▸ **Exercise details**
Would you please repeat exactly the lines from the one containing "- Cysteine biosynthesis, homocysteine" to the end of the records, both included, and leave out the rest?
#####
Pathway: Glycine, serine and threonine metabolism - Pseudomonas silesiensis
KEGG pathway psil00260
Organism: Pseudomonas silesiensis (Prokaryotes > Bacteria > other Gammaproteobacteria > Pseudomonas)
Class: Metabolism > Amino acid metabolism

Serine is derived from 3-phospho-D-glycerate, an intermediate of glycolysis, and glycine is derived from serine. Threonine is an essential amino acid, which animals cannot synthesize. In bacteria and plants, threonine is derived from aspartate.

Betaine degradation, bacteria, betaine => pyruvate (module M00975, complete in this genome):
1) Betaine => N,N-Dimethylglycine. Betaine + NADH + H+ + Oxygen <=> N,N-Dimethylglycine + NAD+ + Formaldehyde + H2O (R13016, EC 1.14.13.251). Catalysed by glycine betaine monooxygenase A: PMA3_10235, PMA3_14205, PMA3_10035, PMA3_27970; glycine betaine monooxygenase B: PMA3_10030, PMA3_14200, PMA3_27965.
2) N,N-Dimethylglycine => Sarcosine. N,N-Dimethylglycine + 2 Oxidized ferredoxin + H2O <=> Sarcosine + Formaldehyde + 2 Reduced ferredoxin + 2 H+ (R13028, EC 1.5.7.3). Catalysed by N,N-dimethylglycine/sarcosine dehydrogenase: PMA3_27995; N,N-dimethylglycine/sarcosine dehydrogenase ferredoxin subunit: PMA3_27990; N,N-dimethylglycine/sarcosine catabolism electron transfer flavoprotein subunit alpha: PMA3_27985; N,N-dimethylglycine/sarcosine catabolism electron transfer flavoprotein subunit beta: PMA3_27980.
3) Sarcosine => Glycine. Sarcosine + H2O + Oxygen <=> Glycine + Formaldehyde + Hydrogen peroxide (R00610, EC 1.5.3.1). Catalysed by sarcosine oxidase, subunit alpha: PMA3_11055, PMA3_27930; sarcosine oxidase, subunit beta: PMA3_11065, PMA3_27940; sarcosine oxidase, subunit delta: PMA3_11060, PMA3_27935; sarcosine oxidase, subunit gamma: PMA3_11050, PMA3_27925. Alternatively: Sarcosine + Tetrahydrofolate + Oxygen <=> Glycine + 5,10-Methylenetetrahydrofolate + Hydrogen peroxide (R12967, EC 1.5.3.24). Catalysed by sarcosine oxidase, subunit alpha: PMA3_11055, PMA3_27930; sarcosine oxidase, subunit beta: PMA3_11065, PMA3_27940; sarcosine oxidase, subunit delta: PMA3_11060, PMA3_27935; sarcosine oxidase, subunit gamma: PMA3_11050, PMA3_27925. Alternatively: Sarcosine + 2 Oxidized ferredoxin + H2O <=> Glycine + Formaldehyde + 2 Reduced ferredoxin + 2 H+ (R13029, EC 1.5.7.3). Catalysed by N,N-dimethylglycine/sarcosine dehydrogenase: PMA3_27995; N,N-dimethylglycine/sarcosine dehydrogenase ferredoxin subunit: PMA3_27990; N,N-dimethylglycine/sarcosine catabolism electron transfer flavoprotein subunit alpha: PMA3_27985; N,N-dimethylglycine/sarcosine catabolism electron transfer flavoprotein subunit beta: PMA3_27980.
4) Glycine <=> L-Serine. 5,10-Methylenetetrahydrofolate + Glycine + H2O <=> Tetrahydrofolate + L-Serine (R00945, EC 2.1.2.1). Catalysed by glycine hydroxymethyltransferase: glyA (PMA3_03085), glyA (PMA3_17270), glyA (PMA3_27945).
5) L-Serine => Pyruvate. L-Serine <=> Pyruvate + Ammonia (R00220, EC 4.3.1.17, 4.3.1.19). Catalysed by L-serine dehydratase: PMA3_23165, PMA3_28070, PMA3_24765; threonine dehydratase: PMA3_18160, PMA3_28755; L-serine/L-threonine ammonia-lyase: PMA3_10720.

Threonine biosynthesis, aspartate => homoserine => threonine (module M00018, complete in this genome):
1) L-Aspartate => 4-Phospho-L-aspartate. ATP + L-Aspartate <=> ADP + 4-Phospho-L-aspartate (R00480, EC 2.7.2.4). Catalysed by aspartate kinase: PMA3_05670.
2) 4-Phospho-L-aspartate => L-Aspartate 4-semialdehyde. L-Aspartate 4-semialdehyde + Orthophosphate + NADP+ <=> 4-Phospho-L-aspartate + NADPH + H+ (R02291, EC 1.2.1.11). Catalysed by aspartate-semialdehyde dehydrogenase: PMA3_09025.
3) L-Aspartate 4-semialdehyde <=> L-Homoserine. L-Homoserine + NAD+ <=> L-Aspartate 4-semialdehyde + NADH + H+ (R01773, EC 1.1.1.3). Catalysed by homoserine dehydrogenase: PMA3_04485, PMA3_09630, PMA3_26355. Alternatively: L-Homoserine + NADP+ <=> L-Aspartate 4-semialdehyde + NADPH + H+ (R01775, EC 1.1.1.3). Catalysed by homoserine dehydrogenase: PMA3_04485, PMA3_09630, PMA3_26355.
4) L-Homoserine => O-Phospho-L-homoserine. ATP + L-Homoserine <=> ADP + O-Phospho-L-homoserine (R01771, EC 2.7.1.39). Catalysed by phosphoserine / homoserine phosphotransferase: thrH (PMA3_20515); homoserine kinase type II: PMA3_00015.
5) O-Phospho-L-homoserine => L-Threonine. O-Phospho-L-homoserine + H2O <=> L-Threonine + Orthophosphate (R01466, EC 4.2.3.1). Catalysed by threonine synthase: PMA3_04490, PMA3_09620, PMA3_26365.

Serine biosynthesis, glycerate-3P => serine (module M00020, complete in this genome):
1) 3-Phospho-D-glycerate <=> 3-Phosphonooxypyruvate. 3-Phospho-D-glycerate + NAD+ <=> 3-Phosphonooxypyruvate + NADH + H+ (R01513, EC 1.1.1.95). Catalysed by D-3-phosphoglycerate dehydrogenase / 2-oxoglutarate reductase: PMA3_28785.
2) 3-Phosphonooxypyruvate <=> O-Phospho-L-serine. O-Phospho-L-serine + 2-Oxoglutarate <=> 3-Phosphonooxypyruvate + L-Glutamate (R04173, EC 2.6.1.52). Catalysed by phosphoserine aminotransferase: PMA3_20950.
3) O-Phospho-L-serine => L-Serine. O-Phospho-L-serine + H2O <=> L-Serine + Orthophosphate (R00582, EC 3.1.3.3). Catalysed by phosphoserine phosphatase: PMA3_01975; phosphoserine / homoserine phosphotransferase: thrH.

Betaine biosynthesis, choline => betaine (module M00555, complete in this genome):
1) Choline => Betaine aldehyde. Choline + Acceptor <=> Betaine aldehyde + Reduced acceptor (R01025, EC 1.1.99.1). Catalysed by choline dehydrogenase: PMA3_17230, PMA3_28110.
2) Betaine aldehyde => Betaine. Betaine aldehyde + NAD+ + H2O <=> Betaine + NADH + 2 H+ (R02565, EC 1.2.1.8). Catalysed by betaine-aldehyde dehydrogenase: PMA3_28105, PMA3_23510, PMA3_09815. Alternatively: Betaine aldehyde + NADP+ + H2O <=> Betaine + NADPH + 2 H+ (R02566, EC 1.2.1.8). Catalysed by betaine-aldehyde dehydrogenase: PMA3_28105, PMA3_23510, PMA3_09815.

Glycine cleavage system (module M00621, complete in this genome):
1) Glycine + Lipoylprotein <=> [Protein]-S8-aminomethyldihydrolipoyllysine + CO2 (R03425, EC 1.4.4.2). Catalysed by glycine cleavage system P protein (glycine dehydrogenase): PMA3_23160, PMA3_28975.
2) [Protein]-S8-aminomethyldihydrolipoyllysine + Tetrahydrofolate <=> Dihydrolipoylprotein + 5,10-Methylenetetrahydrofolate + Ammonia (R04125, EC 2.1.2.10). Catalysed by glycine cleavage system T protein (aminomethyltransferase): PMA3_11120, PMA3_11135, gcvT (PMA3_23170), PMA3_28985.
3) Dihydrolipoylprotein => Lipoylprotein. Dihydrolipoylprotein + NAD+ <=> Lipoylprotein + NADH + H+ (R03815, EC 1.8.1.4). Catalysed by dihydrolipoyl dehydrogenase: PMA3_15775, PMA3_21230.
4) From the substrate of step 2: Glycine + Tetrahydrofolate => Ammonia + 5,10-Methylenetetrahydrofolate. Glycine + Tetrahydrofolate + NAD+ <=> 5,10-Methylenetetrahydrofolate + Ammonia + CO2 + NADH + H+ (R01221, EC 1.4.1.27). Catalysed by glycine cleavage system P protein (glycine dehydrogenase): PMA3_23160, PMA3_28975; dihydrolipoyl dehydrogenase: PMA3_15775, PMA3_21230; glycine cleavage system T protein (aminomethyltransferase): PMA3_11120, PMA3_11135, gcvT, PMA3_28985; glycine cleavage system H protein: PMA3_23155, PMA3_28980.

Cysteine biosynthesis, homocysteine + serine => cysteine (module M00338, complete in this genome):
1) L-Serine + L-Homocysteine => L-Cystathionine. L-Serine + L-Homocysteine <=> L-Cystathionine + H2O (R01290, EC 4.2.1.22). Catalysed by cystathionine beta-synthase: PMA3_16725.
2) L-Cystathionine <=> L-Cysteine. L-Cystathionine + H2O <=> L-Cysteine + Ammonia + 2-Oxobutanoate (R01001, EC 4.4.1.1). Catalysed by cystathionine gamma-lyase: PMA3_16730.

Further reactions:
- L-Aspartate 4-semialdehyde => L-2,4-Diaminobutanoate. L-Glutamate + L-Aspartate 4-semialdehyde <=> 2-Oxoglutarate + L-2,4-Diaminobutanoate (R06977, EC 2.6.1.76). Catalysed by diaminobutyrate-2-oxoglutarate transaminase: PMA3_09115, PMA3_07300.
- L-Threonine <=> Glycine. L-Threonine <=> Glycine + Acetaldehyde (R00751, EC 4.1.2.48). Catalysed by threonine aldolase: PMA3_05660, PMA3_27955.
- Aminoacetone => Methylglyoxal. Aminoacetone + H2O + Oxygen <=> Methylglyoxal + Ammonia + Hydrogen peroxide (R02529, EC 1.4.3.4). Catalysed by monoamine oxidase: PMA3_28285.
- Creatine => Sarcosine. Creatine + H2O <=> Sarcosine + Urea (R01566, EC 3.5.3.3). Catalysed by creatinase: PMA3_12795.
- Glycine <=> L-Allothreonine. L-Allothreonine <=> Glycine + Acetaldehyde (R06171, EC 4.1.2.48). Catalysed by threonine aldolase: PMA3_05660, PMA3_27955.
- L-Threonine => 2-Oxobutanoate. L-Threonine <=> 2-Oxobutanoate + Ammonia (R00996, EC 4.3.1.19). Catalysed by threonine dehydratase: PMA3_18160, PMA3_28755; L-serine/L-threonine ammonia-lyase: PMA3_10720.
- L-Serine <=> D-Serine (R00589, EC 5.1.1.10). Catalysed by amino-acid racemase: PMA3_09700.
- D-Serine <=> Pyruvate. D-Serine <=> Pyruvate + Ammonia (R00221, EC 4.3.1.18). Catalysed by D-serine dehydratase: PMA3_12330.
- L-Serine => L-Cysteine. L-Serine + Hydrogen sulfide <=> L-Cysteine + H2O (R00891, EC 4.2.1.22). Catalysed by cystathionine beta-synthase: PMA3_16725.
- L-Serine => Phosphatidylserine. CDP-diacylglycerol + L-Serine <=> CMP + Phosphatidylserine (R01800, EC 2.7.8.8). Catalysed by CDP-diacylglycerol---serine O-phosphatidyltransferase: pssA (PMA3_14855); CDP-diacylglycerol---serine O-phosphatidyltransferase: PMA3_03590.
- L-Serine => L-Tryptophan. L-Serine + Indoleglycerol phosphate <=> L-Tryptophan + D-Glyceraldehyde 3-phosphate + H2O (R02722, EC 4.2.1.20). Catalysed by tryptophan synthase alpha chain: trpA (PMA3_00220); tryptophan synthase beta chain: PMA3_00215.
- D-Glycerate <=> Hydroxypyruvate. D-Glycerate + NAD+ <=> Hydroxypyruvate + NADH + H+ (R01388, EC 1.1.1.29, 1.1.1.81). Catalysed by glycerate dehydrogenase: PMA3_09990, PMA3_03920; glyoxylate/hydroxypyruvate/2-ketogluconate reductase: PMA3_14375, PMA3_24705.
- D-Glycerate <=> Hydroxypyruvate. D-Glycerate + NADP+ <=> Hydroxypyruvate + NADPH + H+ (R01392, EC 1.1.1.79, 1.1.1.81). Catalysed by glyoxylate/hydroxypyruvate/2-ketogluconate reductase: PMA3_14375, PMA3_24705.
- D-Glycerate => 2-Phospho-D-glycerate. D-Glycerate + ATP <=> 2-Phospho-D-glycerate + ADP (R08572, EC 2.7.1.165). Catalysed by glycerate 2-kinase: PMA3_15870; glycerate 2-kinase: PMA3_21345.
- 2-Phospho-D-glycerate <=> 3-Phospho-D-glycerate (R01518, EC 5.4.2.12). Catalysed by 2,3-bisphosphoglycerate-independent phosphoglycerate mutase: PMA3_01130.

Modules complete in this genome:
- Serine biosynthesis, glycerate-3P => serine (M00020)
- Cysteine biosynthesis, homocysteine + serine => cysteine (M00338)
- Threonine biosynthesis, aspartate => homoserine => threonine (M00018)
- Betaine biosynthesis, choline => betaine (M00555)
- Glycine cleavage system (M00621)
- Betaine degradation, bacteria, betaine => pyruvate (M00975)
#####
▸ **Exercise answer**
- Cysteine biosynthesis, homocysteine + serine => cysteine (M00338)
- Threonine biosynthesis, aspartate => homoserine => threonine (M00018)
- Betaine biosynthesis, choline => betaine (M00555)
- Glycine cleavage system (M00621)
- Betaine degradation, bacteria, betaine => pyruvate (M00975)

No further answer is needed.